D’ailleurs, n’y a-t-il pas une ressemblance avec ce que l’on peut parfois demander à nos élèves à l’intérieur de nos cours de mathématiques? Souhaitons-nous que nos cours de mathématiques ressemblent à de la peinture à numéros? Que nos élèves calquent le raisonnement d’un exemple au tableau pour réaliser un exercice? Qu’ils suivent une procédure étape par étape sans nécessairement la comprendre? Qu’ils fassent valider une démarche avant même de l’avoir réalisée? Qu’ils se voient imposer une façon de faire pour résoudre un problème? Eh bien, la même question posée par Nat à l’endroit de sa mère pourrait être posée par rapport à nos élèves : est-ce que nos élèves sont de véritables “mathématiciens” lorsqu’ils font des maths dans nos classes? Je pense que toutes les réponses à ces questions deviennent évidentes.

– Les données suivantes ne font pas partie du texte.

Organism: Zea mays
Source: MapMan bin assignment (MapMan store resource 537)

Subgroup 1 (14):
- LOC103630134 (B-box zinc finger protein 22)
- LOC103627483 (B-box zinc finger protein 21-like)
- LOC103646136 (B-box zinc finger protein 20)
- LOC100193329 (uncharacterized LOC100193329)
- LOC100285359 (uncharacterized LOC100285359)
- LOC100273363 (Salt tolerance-like protein)
- LOC100274169 (b-box zinc finger family protein)
- LOC100284380 (uncharacterized LOC100284380)
- LOC114108589 (uncharacterized LOC114108589)
- LOC100273793 (uncharacterized LOC100273793)
- LOC103629496 (probable salt tolerance protein)
- Zm00001d051610
- LOC100283103 (uncharacterized LOC100283103)
- LOC103626448 (B-box zinc finger protein 20)

Subgroup 2 (17):
- LOC100147736 (uncharacterized LOC100147736)
- LOC100193195 (uncharacterized LOC100193195)
- LOC100194129 (uncharacterized LOC100194129)
- LOC100272654 (uncharacterized LOC100272654)
- LOC100277302 (Zinc finger protein CONSTANS-LIKE 7)
- LOC100281289 (Col3)
- LOC100281423 (uncharacterized LOC100281423)
- LOC100282916 (Zinc finger protein CONSTANS-LIKE 9)
- LOC100283083 (zinc finger protein CONSTANS-LIKE 16)
- LOC100283174 (uncharacterized LOC100283174)
- LOC103626617 (protein CHLOROPLAST IMPORT APPARATUS 2)
- LOC103627680 (zinc finger protein CONSTANS-LIKE 16)
- LOC103641806 (zinc finger protein CONSTANS-LIKE 3)
- LOC103643889 (zinc finger protein CONSTANS-LIKE 16)
- LOC103646270 (zinc finger protein CONSTANS-LIKE 3)
- LOC103647917 (zinc finger protein CONSTANS-LIKE 15-like)
- LOC109945560 (zinc finger protein CONSTANS-LIKE 3)

GATA trancription families (35):
- Zm00001d052431
- LOC100304362 (Putative GATA transcription factor family protein)
- LOC100283192 (GATA transcription factor 25)
- LOC103635377 (GATA transcription factor 15)
- LOC100284133 (uncharacterized LOC100284133)
- LOC103641907 (GATA transcription factor 26)
- LOC100276694 (uncharacterized LOC100276694)
- LOC103637009 (uncharacterized LOC103637009)
- LOC103639560 (GATA transcription factor 4)
- LOC100282764 (uncharacterized LOC100282764)
- LOC103630771 (GATA transcription factor 15)
- LOC103637652 (GATA transcription factor 2)
- LOC103651395 (GATA transcription factor 15)
- LOC100285453 (GATA transcription factor 22)
- Zm00001d052430
- LOC100282731 (uncharacterized LOC100282731)
- LOC103630069 (GATA transcription factor 23)
- LOC100284189 (uncharacterized LOC100284189)
- LOC100281278 (uncharacterized LOC100281278)
- LOC100304247 (uncharacterized LOC100304247)
- LOC107228387 (GATA transcription factor 8)
- LOC100277669 (GATA transcription factor 24)
- LOC100282175 (GATA transcription factor 25)
- Zm00001d052412
- LOC100273197 (uncharacterized LOC100273197)
- LOC100279625 (uncharacterized LOC100279625)
- LOC100284693 (uncharacterized LOC100284693)
- LOC100191563 (GATA transcription factor 20)
- LOC103635866 (GATA transcription factor 12)
- LOC100281895 (GATA transcription factor 25)
- LOC100280196 (uncharacterized LOC100280196)
- LOC103647123 (zinc finger protein 703)
- LOC100275354 (uncharacterized LOC100275354)
- Zm00001d052413
- LOC103627102 (protein CYTOKININ-RESPONSIVE GATA TRANSCRIPTION FACTOR 1)

Subgroup 4 (14):
- LOC100193442 (putative YABBY domain transcription factor family protein)
- LOC100193531 (uncharacterized LOC100193531)
- LOC100272921 (uncharacterized LOC100272921)
- LOC100273901 (uncharacterized LOC100273901)
- LOC100282346 (uncharacterized LOC100282346)
- LOC100283014 (uncharacterized LOC100283014)
- LOC100283120 (axial regulator YABBY2)
- LOC100502185 (uncharacterized LOC100502185)
- LOC103626034 (protein YABBY 2)
- LOC103645531 (uncharacterized LOC103645531)
- LOC542128 (yabby14)
- LOC542129 (protein YABBY 4)
- LOC542130 (yabby 9)
- LOC542744 (yabby homolog10)

Subgroup 5 (48):
LOC100193013, LOC100193126, LOC100193142, LOC100194004, LOC100216759, LOC100272945, LOC100272994, LOC100273654, LOC100273698, LOC100273972, LOC100275168, LOC100275252, LOC100275361, LOC100275540, LOC100275567, LOC100275712, LOC100276261, LOC100276996, LOC100277177, LOC100277644, LOC100278484, LOC100283109, LOC100283670, LOC100283759, LOC100283959,
LOC100381571, LOC100501071, LOC100502239, LOC103625762, LOC103625855, LOC103626052, LOC103627668, LOC103629246, LOC103633213, LOC103635840, LOC103636634, LOC103641366, LOC103641961, LOC103643630, LOC103644254, LOC103650023, LOC103650524, LOC103650966, LOC103651189, LOC107325937, LOC109939644, LOC109943943, Zm00001d014198

MapMan bin: RNA biosynthesis > transcriptional regulation > C2C2 transcription factor superfamily
Identifier: 15.5.1
Parent terms: is a RNA biosynthesis > transcriptional regulation
Child terms with annotated genes: RNA biosynthesis > transcriptional regulation > C2C2 transcription factor superfamily > transcription factor (BBX-DBB) (14); RNA biosynthesis > transcriptional regulation > C2C2 transcription factor superfamily > transcription factor (BBX-CO) (17); RNA biosynthesis > transcriptional regulation > C2C2 transcription factor superfamily > GATA trancription factor families (35); RNA biosynthesis > transcriptional regulation > C2C2 transcription factor superfamily > transcription factor (YABBY) (14); RNA biosynthesis > transcriptional regulation > C2C2 transcription factor superfamily > transcription factor (DOF) (48)
Organism: Ictidomys tridecemlineatus
Source: Rat Genome Database Pathway Ontology annotations
Evidence codes: ISO sequence orthology

Genes annotated directly (28):
- Cacna1c (calcium voltage-gated channel subunit alpha1 C): ISO PMID:23091085
- Cacnb2 (calcium voltage-gated channel auxiliary subunit beta 2): ISO PMID:23091085
- Cacng2 (calcium voltage-gated channel auxiliary subunit gamma 2): ISO PMID:22334212
- Calm1 (calmodulin 1): ISO PMID:22717267
- Calm2 (calmodulin 2): ISO PMID:22717267
- Calm3 (calmodulin 3): ISO PMID:22717267
- Camk2a: ISO PMID:22334212
- Camk2b: ISO PMID:22334212
- Camk2d: ISO PMID:22717267
- Camk2g: ISO PMID:22717267
- Camk2n1: ISO PMID:21070840
- Camk2n2: ISO PMID:21070840
- Dlg1 (discs large MAGUK scaffold protein 1): ISO PMID:22717267
- Gria1 (glutamate ionotropic receptor AMPA type subunit 1): ISO PMID:22334212
- Grin1 (glutamate ionotropic receptor NMDA type subunit 1): ISO PMID:22717267
- Grin2a (glutamate ionotropic receptor NMDA type subunit 2A): ISO PMID:22717267
- Grin2b (glutamate ionotropic receptor NMDA type subunit 2B): ISO PMID:22334212
- Hdac4 (histone deacetylase 4): ISO PMID:21255680
- Hdac5 (histone deacetylase 5): ISO PMID:21255680
- Lrrc7 (leucine rich repeat containing 7): ISO PMID:22717267
- Pln (phospholamban): ISO PMID:23091085
- Ppm1e (protein phosphatase, Mg2+/Mn2+ dependent 1E): ISO PMID:18454172
- Ppm1f (protein phosphatase, Mg2+/Mn2+ dependent 1F): ISO PMID:18454172
- Ppp1cc (protein phosphatase 1 catalytic subunit gamma): ISO PMID:18454172
- Ppp2ca (protein phosphatase 2 catalytic subunit alpha): ISO PMID:18454172
- Ryr2 (ryanodine receptor 2): ISO PMID:23091085
- Scn5a (sodium voltage-gated channel alpha subunit 5): ISO PMID:23091085
- Syngap1 (synaptic Ras GTPase activating protein 1): ISO PMID:22717267

Pathway: calcium/calmodulin dependent kinase 2 signaling pathway
Calcium/calmodulin dependent kinase 2 (CAMK2) signaling plays important roles in excitation-contraction coupling in the heart and long-term potentiation (LPT) and memory in the brain.
Identifier: PW:0001185
Synonyms: CAMKII signaling pathway
Parent terms: is a calcium/calmodulin dependent kinase signaling pathway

Comparons quelque peu les deux disciplines. Un artiste-peintre doit maîtriser certaines techniques et doit détenir certaines connaissances pour créer des œuvres. De la même façon, un mathématicien doit détenir des connaissances et maîtriser des habiletés de base pour être en mesure de résoudre tous types de problèmes. Dans les deux cas, une fois que celles-ci sont acquises ou en cours de développement, il devient impératif de laisser une latitude à la personne pour lui permettre de s’exprimer, pour laisser place à la créativité et permettre l’exploration de certaines avenues qui n’auraient pas été privilégiées, notamment par son enseignant. Et c’est dans ce contexte qu’une personne pourra devenir un artiste-peintre ou un mathématicien: lorsqu’elle maîtrisera son art et l’expérimentera par elle-même, en prenant ses propres décisions, avec ou sans accompagnement. Évidemment, ce ne sont pas les mêmes habiletés et attitudes qui doivent être développées et mobilisées lorsqu’on est dans un contexte plus ouvert. Dans ce contexte, il vous faudra accompagner vos élèves dans leur prise de risques et les encourager à persévérer. Être soi-même un modèle et accepter de se commettre devant eux permettra également de valoriser ces comportements afin qu’ils deviennent eux aussi de meilleurs mathématiciens. Notre image de départ pourrait être affichée dans vos classes ou racontée à vos élèves comme point d’ancrage pour leur rappeler qu’ils doivent non seulement maîtriser certaines notions, mais également être en mesure de jongler avec celles-ci toujours dans le but de devenir de véritables mathématiciens!
Vous pouvez également appliquer cette comparaison dans un autre domaine si vous le préférez. Par exemple, un joueur de hockey peut pratiquer certaines techniques, s’entraîner physiquement, se doter d’un équipement de meilleure qualité, etc. Mais lors d’une partie, il doit être plus qu’un simple technicien et doit mobiliser d’autres aptitudes et attitudes propices au contexte du jeu afin de bien performer.
En somme, tentons de trouver un équilibre dans nos classes entre différentes approches qui sont non pas en opposition, mais plutôt complémentaires. Faisons en sorte que nos élèves prennent le maximum de décisions avec tous les outils et les compétences qu’ils développeront afin qu’ils deviennent des artistes!
Ce texte a été rédigé à la suite d’un atelier donné par Nat Banting lors du 50e congrès du GRMS à l’automne 2023, à Victoriaville. Merci Nat d’être si inspirant!
Merci également à Stéphanie Robichaud pour la révision du texte.
*Nat Banting est enseignant de mathématiques en Saskatchewan. Il est également chargé de cours à l’Université St. Francis Xavier et à l’Université de Saskatchewan. Nat est le créateur des tâches Menu Math.